176. Year-End Inventory of Your Financial and Emotional Accounts | 年終銀行帳戶盤點,別忘了情感帳戶也需要整理
Musings of Dr. Jamie C. Hsu, 12.05.2025
It is near the end of the year. This is the time when we are often advised to take inventory of our financial status—the credit card balances, bank accounts, and investment portfolios. We are told to eliminate high-interest debts on our credit cards and put enough money into short-term market accounts to satisfy the requirements of our cash flow and emergency reserves. And because of the changing market conditions, we should rebalance our investment portfolios in bonds and stocks based on our risk tolerance.

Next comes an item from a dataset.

Column: 12943_2025_2256_MOESM4_ESM.xlsx-Table_S3B_-_Phos-Unnamed_2
Genes (1643): AASDH, ABCC3, ABCC5, ABCF2, ABI1, ABL1, ABLIM2, ABLIM3, ABR, ACAP1, ACBD3, ACIN1, ACTN1, ACTR2, ACVRL1, ADD1, ADD3, ADGRA2, ADGRL2, ADRA2A, AEBP1, AFAP1, AFAP1L2, AFDN, AGAP1, AGO1, AHCTF1, AHNAK, AHNAK2, AIF1, AJUBA, AKAP1, AKAP12, AKAP13, AKAP17A, AKNA, AKR7A2, AKT3, ALB, ALKBH5, ALPL, AMOTL1, AMPD2, ANAPC1, ANGPTL2, ANK1, ANK2, ANK3, ANKLE2, ANKRD17, ANKRD35, ANKRD50, ANLN, ANP32A, ANTXR1, AP2B1, AP2M1, AP3B2, AP3D1, APBA1, APLP2, APOBR, APPL1, APRT, AQP1, ARAF, ARFGAP2, ARFGEF2, ARFGEF3, ARFIP1, ARHGAP1, ARHGAP11A, ARHGAP12, ARHGAP15, ARHGAP17, ARHGAP23, ARHGAP25, ARHGAP27, ARHGAP29, ARHGAP31, ARHGAP32, ARHGAP39, ARHGAP4, ARHGAP42, ARHGAP45, ARHGAP5, ARHGAP9, ARHGDIA, ARHGEF11, ARHGEF16, ARHGEF17, ARHGEF2, ARHGEF25, ARHGEF26, ARHGEF4, ARHGEF5, ARHGEF6, ARHGEF7, ARID3A, ARID4A, ARID5A, ARID5B, ARL6IP6, ARMCX3, ARMCX4, ARPP19, ARRB1, ASAP1, ASCC2, ASCL2, ASH1L, ASPM, ATAD2, ATAD5, ATG16L1, ATG2A, ATL1, ATL3, ATM, ATP2A2, ATP5F1B, ATP8A2, ATP8B2, ATR, ATRIP, ATRX, ATXN1, ATXN2, ATXN2L, AVL9, BAD, BAG3, BAIAP2, BARD1, BASP1, BAZ1B, BBX, BCKDHA, BCL11A, BCL11B, BCL2L14, BCL7C, BCL9, BCLAF1, BCORL1, BHLHE40, BHLHE41, BICC1, BICD2, BICDL2, BLM, BLZF1, BMP2K, BMS1, BNC1, BNC2, BNIP3L, BOK, BRCA1, BRD4, BRD9, BRI3BP, BTF3, BTK, BZW1, C11orf96, C12orf43, C16orf54, C1orf198, C1orf226, C1orf52, C2CD5, C5AR1, C6orf132, CABLES1, CACNB3, CADPS, CADPS2, CALD1, CALML3, CAMK1, CAMK2D, CAMK4, CAMSAP1, CAMSAP3, CANX, CARHSP1, CARMIL1, CARMIL2, CASP2, CAST, CAV1, CAV2, CAVIN1, CAVIN2, CAVIN3, CBL, CBX3, CBX5, CBX6, CCDC102A, CCDC120, CCDC86, CCDC88A, CCDC88C, CCDC9B, CCNB2, CCNE2, CCR1, CCR2, CCR5, CD163L1, CD2, CD244, CD247, CD248, CD27, CD276, CD2AP, CD300LF, CD33, CD34, CD3G, CD44, CD5, CD8A, CDC123, CDC20, CDC25B, CDC37, CDC42BPG, CDC42EP1, CDC6, CDCA2, CDCA3, CDCA8, CDCP1, CDH11, CDK1, CDK14, CDK16, CDK17, CDKN1B, CDR2, CDR2L, CDS1, CDS2, CDV3, CEBPB, CELSR2, CENPC, CENPF, CENPT, CEP128, CEP152, CEP170, CEP170B, CEP43, CEP57L1, CEP68, CERS2, CERS3, CGN, CGNL1, CHAF1A, CHAMP1, CHD2, CHD7, CHEK2, CHRAC1, CIC, CIZ1, CKAP4, CLCC1, CLDN1, CLDN12, CLDN23, CLIC6, CLIP1, CLIP2, CLK3, CLMN, CLSPN, CMIP, CNKSR1, CNN3, CNNM4, CNOT1, CNOT12, CNST, COASY, COBL, COBLL1, COG1, COIL, COL12A1, COL16A1, COL17A1, COL1A1, COL6A2, COPA, COPB2, COX4I1, CPD, CPNE1, CPSF6, CRACD, CRACDL, CROCC, CRTC3, CRYAB, CRYBG1, CRYBG2, CSNK1A1, CSNK2B, CSPP1, CSRP1, CTBP1, CTDP1, CTDSPL2, CTNNA1, CTNND1, CTR9, CUEDC2, CUX1, CYBA, CYBRD1, CYS1, DAAM1, DAAM2, DAB2, DAB2IP, DAP, DAPP1, DBF4, DBN1, DCHS1, DCLK1, DCUN1D5, DDX17, DDX21, DDX24, DDX3X, DDX51, DEF6, DEK, DENND1B, DENND1C, DENND2A, DENND2B, DENND2C, DENND4A, DENND4C, DEPDC1B, DEPTOR, DERL1, DES, DHCR7, DIAPH3, DIP2B, DKC1, DLC1, DLG1, DLG3, DLG4, DLG5, DLGAP4, DLST, DMTN, DMXL1, DMXL2, DNAJA1, DNAJA4, DNAJB2, DNAJC2, DNAJC21, DNM1, DNMBP, DNMT1, DOCK10, DOCK11, DOCK2, DOCK5, DOCK8, DOCK9, DOK3, DOT1L, DPYSL3, DSC2, DSC3, DSG2, DSG3, DSP, DST, DTL, DTNB, DTX3L, DUOX1, DUOXA1, DUT, DYNC1LI1, DYNC1LI2, DYSF, E2F4, E2F8, EAPP, EBAG9, ECM2, ECT2, EDC3, EDNRA, EEF1B2, EEF2, EEPD1, EFNB1, EFS, EGFR, EHBP1L1, EHD2, EHMT2, EIF2AK2, EIF3H, EIF4B, EIF4G1, EIF4G2, EIF5B, ELF1, ELF4, ELK4, ELMO1, EMD, EMILIN1, EMILIN3, EML3, ENPP1, ENSA, EPB41, EPB41L1, EPB41L2, EPB41L3, EPHA2, EPHX3, EPPK1, EPS15L1, EPS8, EPS8L2, EPS8L3, EPSTI1, ERBB2, ERBIN, ERCC6L, ERF, ERRFI1, ESYT2, ETV3, EVA1B, EVI2B, EVL, EVPL, EXO1, EXOC1, EXOC7, EXPH5, F11R, F2R, FAM110A, FAM110C, FAM117A, FAM120A, FAM169A, FAM171A1, FAM193A, FAM53B, FAM76B, FANCD2, FARP1, FARP2, FASN, FAT1, FAT2, FBLN1, FBLN2, FBN1, FCER1G, FERMT1, FERMT2, FGA, FGB, FGD4, FGD6, FGFR3, FGR, FHOD1, FILIP1L, FKBP15, FKBP4, FLG, FLI1, FLII, FLNA, FLNB, FLNC, FMNL1, FMNL2, FN1, FNBP1, FNBP1L, FOSL1, FOSL2, FOXJ3, FOXK1, FOXL2, FOXO1, FRMD4A, FRMD6, FRY, FRYL, FSCN1, FTH1, FYB1, FYN, FZD6, G3BP2, GAB1, GAL3ST4, GALNT7, GAPDH, GAPVD1, GART, GAS7, GGA2, GIPC1, GIT1, GIT2, GJA1, GLI3, GLRX3, GMPS, GNAS, GNG12, GOLGA3, GOLM1, GORASP1, GORASP2, GP1BB, GPATCH11, GPI, GPRC5A, GPRC5B, GPRIN3, GPSM1, GPSM2, GRAMD1A, GRAMD1B, GRAMD2B, GRAP2, GREM1, GRHL1, GRHL3, GSDMC, GSE1, GSTCD, GTF2F1, GTF3C1, GTF3C4, GYPA, H1-10, H1-2, H1-3, H1-4, H1-5, H2AX, HABP4, HASPIN, HBS1L, HCFC1, HCK, HDAC5, HDAC9, HDGFL2, HDGFL3, HDIP1, HDLBP, HELZ2, HIC1, HID1, HLA-A, HLA-C, HMCES, HMGA1, HMGCR, HMGCS1, HMGN1, HNF4G, HNRNPA1, HNRNPD, HNRNPH3, HNRNPK, HNRNPU, HP1BP3, HSP90AB1, HSPA12B, HSPA4, HSPA4L, HSPB1, HSPB6, HSPD1, HSPH1, HTATSF1, HTT, HUWE1, HVCN1, HYCC1, HYCC2, IBTK, ICAM1, IFI16, IFIH1, IFIT3, IGF2R, IGFBP3, IKZF2, IKZF4, IL16, ILF3, ILK, ILRUN, INAVA, INCENP, ING5, INPP4A, INPP5D, IPO5, IQCB1, IQGAP1, IQGAP2, IQGAP3, IQSEC1, IRAG1, IRAG2, IRF2BP2, IRF6, IRS2, ITGA3, ITGA4, ITGA5, ITGAE, ITGAL, ITGB4, ITGB5, ITGB7, ITIH2, ITPR1, ITPRID2, ITSN1, IWS1, JADE1, JARID2, JCAD, JPH2, JPT1, JUN, JUP, KALRN, KANK2, KANK3, KAT7, KAZN, KCNMA1, KCNQ1, KCTD12, KCTD15, KCTD5, KDF1, KDM3A, KDM3B, KDM5B, KHDRBS1, KIAA1143, KIAA1671, KIDINS220, KIF15, KIF18B, KIF20A, KIF20B, KIF21A, KIF2C, KIRREL1, KLC2, KLC3, KLF12, KLF3, KMT2B, KNG1, KNL1, KRIT1, KRT1, KRT13, KRT14, KRT15, KRT16, KRT17, KRT18, KRT19, KRT23, KRT4, KRT5, KRT7, KRT75, KRT8, KRT80, KRTCAP2, KTN1, LAD1, LAG3, LAMA4, LAP3, LARP1, LARP1B, LARP4, LARP4B, LARP7, LASP1, LAT, LAT2, LBH, LBR, LCK, LCP1, LDLRAP1, LEMD2, LEMD3, LENG8, LGALS3, LIG1, LIG3, LILRB5, LIMA1, LIMCH1, LIME1, LMCD1, LMNA, LMNB1, LMNB2, LMO7, LMOD1, LPAR1, LPAR3, LPIN2, LPP, LPXN, LRBA, LRCH3, LRP1, LRRC1, LRWD1, LSM12, LSM14A, LSP1, LSR, LST1, LTBP1, LTBP2, LTV1, LYAR, LYN, LYST, LZTS2, MACF1, MACO1, MACROH2A1, MACROH2A2, MAGED2, MAN1C1, MAP1A, MAP1B, MAP2K2, MAP2K7, MAP3K20, MAP3K21, MAP3K4, MAP3K8, MAP4, MAP4K5, MAP7, MAP7D1, MAP7D2, MAP9, MAPK3, MAPT, MARCKSL1, MARK1, MARK3, MARS1, MAST4, MASTL, MATR3, MBD1, MBD4, MBNL2, MBOAT7, MBP, MCAM, MCC, MCF2L, MCM3, MCM3AP, MCM4, MCM6, MDC1, MDFI, MEAK7, MECOM, MECP2, MED1, MEF2A, MEF2D, MEIS1, MEPCE, MGA, MGMT, MIA3, MIB1, MICAL1, MICAL3, MICALL1, MIER1, MINK1, MIS18BP1, MISP, MISP3, MITF, MKI67, MKNK1, MKNK2, MLPH, MNDA, MNX1, MOCOS, MORC3, MORF4L2, MPHOSPH8, MPP1, MPRIP, MRE11, MRGPRF, MRTFB, MRTO4, MS4A1, MSH6, MSL1, MTA1, MTA2, MTMR14, MTRR, MUC1, MX1, MXRA5, MXRA7, MXRA8, MYBBP1A, MYC, MYCBP2, MYCT1, MYEF2, MYH10, MYH11, MYH14, MYH9, MYL6, MYLK, MYO18A, MYO1C, MYO1F, MYOF, MZT2B, N4BP1, NAA30, NAB1, NAB2, NACA, NADK, NADK2, NAP1L4, NASP, NAV1, NAXD, NBEA, NBN, NCAPD3, NCAPG, NCBP3, NCF2, NCF4, NCK1, NCK2, NCOA7, NCOR2, NDC1, NDRG1, NECTIN1, NECTIN4, NEDD4L, NEFM, NES, NEXN, NFATC1, NFATC2, NFATC4, NFIB, NFIX, NFKB2, NGDN, NGFR, NHEJ1, NHS, NHSL1, NHSL2, NHSL3, NIBAN2, NIFK, NIPAL2, NIPBL, NKTR, NLRP5, NOB1, NOC2L, NOL4L, NOLC1, NONO, NOP2, NOP56, NOP58, NOP9, NOS3, NOTCH3, NPHP4, NPM1, NR3C2, NRBF2, NRBP1, NRIP1, NRM, NSD1, NSRP1, NT5C2, NUCB1, NUCKS1, NUCLEOLIN, NUDC, NUFIP2, NUMA1, NUMB, NUP153, NUP160, NUP210, NUP214, NUP54, NUP98, NUSAP1, OAS2, OAS3, ODF2, ORC1, ORC2, ORC6, OSBPL11, OSBPL3, OSBPL6, OSBPL7, OTUD4, PABIR2, PACS2, PACSIN3, PAG1, PAICS, PAK2, PAK6, PALD1, PALLD, PALM, PALM3, PALMD, PALS1, PAPOLA, PARD3, PARD3B, PARN, PARP14, PARP4, PARVA, PATJ, PATL1, PATZ1, PAXX, PBDC1, PBK, PBRM1, PBXIP1, PCBP1, PCBP2, PCDH18, PCDH7, PCDHGC3, PCF11, PCNP, PCP4L1, PCYT1A, PDCD11, PDCD4, PDE3A, PDE4D, PDE5A, PDGFRB, PDHA1, PDLIM1, PDLIM2, PDLIM4, PDLIM5, PDLIM7, PDS5B, PDXDC1, PDZD8, PEA15, PEAK1, PEAR1, PEBP1, PEG10, PEX19, PEX5, PFKFB3, PGAM1, PGD, PGM3, PGM5, PGRMC2, PHACTR4, PHAX, PHF11, PHF2, PHF3, PHF6, PHIP, PHKB, PHLDA2, PHLDB1, PHRF1, PI4KB, PIK3AP1, PIK3C2B, PIKFYVE, PIMREG, PITPNM3, PKMYT1, PKN1, PKP1, PKP2, PKP3, PLA2G4C, PLCB2, PLCH2, PLCL1, PLEC, PLEK, PLEKHA1, PLEKHA4, PLEKHA5, PLEKHA6, PLEKHA7, PLEKHG2, PLEKHG3, PLEKHG5, PLEKHM2, PLEKHN1, PLEKHO2, PLG, PLIN3, PLN, PLS3, PLXDC2, PLXNC1, PML, PNN, PNPLA6, PNPLA7, PODXL, POF1B, POLR1D, POLR3G, POP4, PPA2, PPFIA3, PPFIBP1, PPFIBP2, PPL, PPM1H, PPP1R10, PPP1R12A, PPP1R13L, PPP1R14A, PPP1R14C, PPP1R1B, PPP1R37, PPP1R3B, PPP1R3D, PPP1R3G, PPP1R9B, PPP2R3A, PPP2R5C, PRAG1, PRAM1, PRC1, PRDM2, PREX1, PRICKLE2, PRKAB2, PRKAR2B, PRKCA, PRKCB, PRKCD, PRKCQ, PRKD1, PRKG1, PRKRA, PROM2, PROSER2, PRP4K, PRPF3, PRPF38A, PRR15, PRRC2A, PRRC2B, PRRC2C, PRRG4, PRRX1, PSIP1, PSMD1, PSME4, PSMF1, PSRC1, PSTPIP1, PTAFR, PTBP1, PTGER2, PTGES3, PTK2, PTK2B, PTK6, PTPN11, PTPN13, PTPN2, PTPN21, PTPN22, PTPN3, PTPN6, PTPRA, PTPRC, PTPRCAP, PTPRE, PTPRF, PTPRZ1, PTTG1IP, PUF60, PUM2, PXN, QSOX1, QSOX2, RAB11FIP5, RAB1A, RAB23, RAB27A, RAB32, RAB3IL1, RAB40C, RAB44, RAB7A, RAD50, RAD51AP1, RAF1, RAI14, RALA, RALGPS2, RANBP1, RANBP2, RAP1GAP, RAP1GAP2, RAPGEF1, RAPGEF6, RAPH1, RASA3, RASAL3, RASGRF2, RASGRP2, RASIP1, RASSF6, RAVER1, RB1, RBBP6, RBL2, RBM12B, RBM14, RBM15B, RBM25, RBM34, RBM39, RBM6, RBMS2, RCSD1, RECQL5, RER1, RESF1, RETREG2, RFC1, RFTN1, RFX5, RFX7, RGCC, RGL3, RGS12, RGS14, RHBDF2, RHOV, RIF1, RIN1, RIPOR2, RMI1, RNF113A, RNF168, RNF213, RNF25, ROR2, RPGR, RPL12, RPL14, RPL18A, RPRD2, RPS28, RPS5, RPS6KA3, RPS6KA4, RRAGC, RRBP1, RREB1, RRM2, RRP15, RRP36, RRP8, RSF1, RSL1D1, RSRP1, RTKN, RTN1, RUFY1, RUNX1, S100A11, S100A14, S100A16, S100A9, S1PR1, SACK1A, SACK1B, SACK1C, SACK1F, SACK1G, SACK1H, SAMHD1, SAMSN1, SAP30BP, SAR1A, SARNP, SASH1, SASH3, SAXO6, SBNO1, SCAF4, SCARF1, SCARF2, SCEL, SCML2, SCRIB, SDC1, SDC2, SDK1, SEC16A, SEC31A, SEC63, SELENOS, SELPLG, SEMA4B, SENP2, SEPTIN1, SEPTIN4, SEPTIN5, SEPTIN6, SEPTIN7, SEPTIN9, SERF2, SERPINA3, SERPINC1, SET, SETD1B, SETD2, SETD5, SETDB1, SETX, SF3B2, SFN, SFPQ, SGCD, SGIP1, SGO1, SGO2, SH2D3A, SH3BP1, SH3BP2, SH3BP4, SH3D19, SH3KBP1, SH3PXD2A, SHANK3, SHC1, SHROOM2, SHROOM3, SHROOM4, SIPA1, SIPA1L1, SIPA1L3, SIT1, SKA3, SKAP1, SLAIN2, SLAMF1, SLC12A2, SLC12A4, SLC12A6, SLC12A7, SLC16A1, SLC16A3, SLC16A7, SLC1A4, SLC20A2, SLC2A1, SLC2A13, SLC35B2, SLC35C1, SLC35G2, SLC38A1, SLC39A10, SLC39A14, SLC43A3, SLC44A2, SLC4A1AP, SLC4A2, SLC7A8, SLCO2B1, SLFN13, SLX9, SMARCA1, SMARCA2, SMARCA4, SMARCA5, SMARCAD1, SMARCC1, SMG1, SNCAIP, SND1, SNTB1, SNTB2, SNX12, SOD3, SORBS1, SORBS2, SORBS3, SORT1, SOX15, SOX5, SOX9, SP100, SP2, SP3, SPARCL1, SPEN, SPINK5, SPN, SPRR1A, SPRR1B, SPRR2D, SPTAN1, SPTB, SPTBN1, SRC, SRFBP1, SRGAP3, SRPK1, SRRM1, SRRM2, SRRT, SRSF6, SSB, SSBP4, SSH3, SSRP1, STAP2, STARD13, STAT1, STAT5A, STIM1, STIM2, STIP1, STK10, STK38, STK4, STMN1, STRA6, STT3B, STUB1, STYX, SUN2, SUPT5H, SVIL, SYAP1, SYMPK, SYNE1, SYNE2, SYNPO, SYNPO2, SYNRG, SYTL3, TACC2, TAF1C, TAF1D, TAGAP, TAGLN, TALDO1, TANC1, TANC2, TAP1, TASOR, TBC1D10A, TBC1D10C, TBC1D23, TBC1D30, TBC1D4, TBX3, TC2N, TCEA3, TCEAL3, TCF4, TCOF1, TEPSIN, TESPA1, TFAP4, TGFB1I1, TGFBR2, TGM1, TGM2, TGOLN2, THEMIS, THEMIS2, THOC2, THRAP3, THSD4, THUMPD1, TIAM1, TICRR, TJP1, TJP2, TJP3, TLE1, TLK1, TLN1, TLN2, TMCC1, TMCC3, TMEM115, TMEM119, TMEM134, TMEM154, TMEM181, TMEM201, TMEM214, TMEM40, TMEM63A, TMEM87A, TMEM87B, TMPO, TMSB4X, TMX1, TNC, TNFAIP2, TNK1, TNS1, TNS2, TNS3, TNS4, TOM1, TOP1, TOP2A, TOR1AIP1, TP53BP1, TP53I11, TP63, TPM1, TPM4, TPR, TPRN, TPX2, TRA2B, TRABD2A, TRAF4, TRAM2, TRERF1, TREX1, TRIM16, TRIM2, TRIM22, TRIM24, TRIM28, TRIM29, TRIM33, TRIM44, TRIP12, TRMT5, TRPM2, TRPM4, TRPM7, TSC22D4, TSEN54, TSHZ1, TSHZ2, TSLIG2, TTC28, TTC7B, TTF1, TTLL12, TUFT1, TUT7, U2AF2, U2SURP, UBA5, UBALD2, UBAP2L, UBE2E1, UBE2J1, UBE2O, UBE2T, UBN2, UBR5, UCKL1, UFD1, UFL1, UGDH, ULK1, UMPS, UNC13D, UNC5B, USF2, USP1, USP10, USP15, USP36, USP39, UTRN, VASP, VAV1, VAV2, VCAN, VCL, VDAC2, VGLL4, VIM, VIPAS39, VIPR2, VPS13C, VPS13D, VRK3, WAC, WARS1, WDFY3, WDHD1, WDR47, WDR62, WDR91, WEE1, WIPF1, WIZ, WNK1, WWC1, XAF1, XRCC1, XRN2, YBX1, YBX3, YTHDC1, ZBTB20, ZBTB38, ZBTB4, ZC3H12A, ZC3H13, ZC3H14, ZC3H18, ZC3H8, ZC3HAV1, ZC3HC1, ZCCHC8, ZDHHC20, ZDHHC5, ZEB1, ZEB2, ZFAND3, ZFHX3, ZFHX4, ZHX2, ZMYM4, ZNF174, ZNF185, ZNF276, ZNF280C, ZNF318, ZNF362, ZNF385A, ZNF395, ZNF444, ZNF503, ZNF512B, ZNF521, ZNF579, ZNF609, ZNF618, ZNF629, ZNF638, ZNF644, ZNF655, ZNF687, ZNF703, ZNF750, ZNF768, ZNF800, ZNF830, ZNRF2, ZRANB2, ZYX, ZZZ3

While this year-end financial inventory and adjustments are important and commonplace, we often neglect an especially important account in our lives: the “emotional or relationship account.” It does not involve money but includes the emotions and feelings generated by our interactions with others. These accounts may not be visible and are not stored in the bank, but they are kept consciously or unconsciously in our memories.
Throughout our lives, we constantly interact with others, make impressions, and build relationships. Such interpersonal relationships either add to or subtract from the feelings we have for each other[1] . That is the invisible but important “emotional account” we need to manage.
We make deposits and withdrawals in these accounts every time we have interactions with each other. Positive interactions —acts of kindness, showing appreciation, offering support — are considered deposits that build trust and strengthen emotional connection. Negative interactions — criticism, breaking promises, neglecting others’ needs —are considered withdrawals that diminish the account balance. Good human behaviors and attitudes will help keep most of our accounts in the positive range.
More importantly, we should examine closely the accounts we hold with the most important people in our lives; our family, our boss, and our close friends. For example, have you missed an important deadline at work and put the project in jeopardy? Did you say something to put down your child’s effort after they failed at something? Did you forget your wedding anniversary dinner engagement? Those are big withdrawals from your relationship accounts. But you have ways to deposit and replenish these accounts. Did you spend a week taking care of your ailing spouse? Did you work overtime to rescue a failing proposal? Did you have a special day out with your child?
Depending on the severity of the withdrawals and the value of the deposits, your accounts with these people may be full, half full, empty, or even in the red. It is time to do a mental check of these emotional accounts. Better yet, have a heart-to-heart discussion with the important people in your life and seek ways to have healthy emotional/relationship accounts, just like your well-managed financial accounts.


年終銀行帳戶盤點,別忘了情感帳戶也需要整理 (2025/12/05)
-作者 許俊宸博士
-中譯 薛乃綺
年關將近,又到了一年一度整理生活清單的時節。這時我們常被提醒要檢視自己的財務狀況:看看信用卡餘額是否失控、銀行帳戶是否足以應付日常與緊急需求,還要依照市場變化與風險承受度調整投資組合。這些例行的年末財務盤點,確實重要,也早已成為習慣。
但在忙著整理財務時,我們往往忽略了一個同樣重要,甚至更能影響生活品質的「帳戶」—那就是「情感帳戶」或「關係帳戶」。它跟金錢無關,卻與我們與他人之間的互動所累積的情緒、信任與連結息息相關。這些帳戶看不見、摸不著,不會出現在任何銀行系統裡,但都確實存在我們的心裡,不論是否刻意記得。
生活中,人與人之間的每一次接觸,都會留下印象,也悄悄影響著關係的走向。這些互動會替彼此的情感帳戶加分或扣分,我們在不自覺中,一直都在為這些帳戶「存款」或「提款」。例如:
- 一句關心、一次感謝、一個在意別人的舉動,就是情感存款,能累積信任。
- 一句不經意的批評、一個跳票的承諾、一次忽略他人需要,就成了情感提款,使帳戶餘額下降。
良好而真誠的態度,往往能幫助我們讓大部分的情感帳戶保持在正向的狀態。尤其值得注意的是,與生命中重要的人—家人、伴侶、主管、親密朋友之間的帳戶,更需要我們細緻地檢視。回想一下:
- 是否曾因錯過重要的工作期限而影響他人?
- 是否對孩子的努力做出過於嚴厲的評語?
- 是否忘記了一個重要的家庭約定?
這些都是「大筆提款」。但同樣地,我們也有能力在這些帳戶中重新存款:
- 曾經花時間細心照顧生病的家人?
- 曾努力補救一件棘手的專案?
- 或是安排了一段難得而專屬的親子時光?
提款與存款的多寡不同,這些帳戶可能是飽滿的、半滿的、偏低的,甚至亮起了提醒我們注意的紅燈。這正是整理心情、盤點情感帳戶的好時機。
如果可以,不妨找個合適的時刻,與生命中重要的人聊一聊,一起理解彼此的感受與期待,讓這些情感帳戶更加健康而有韌性。就像妥善管理財務能帶來踏實感,照顧好情感帳戶,也能讓生活更穩定、更有溫度。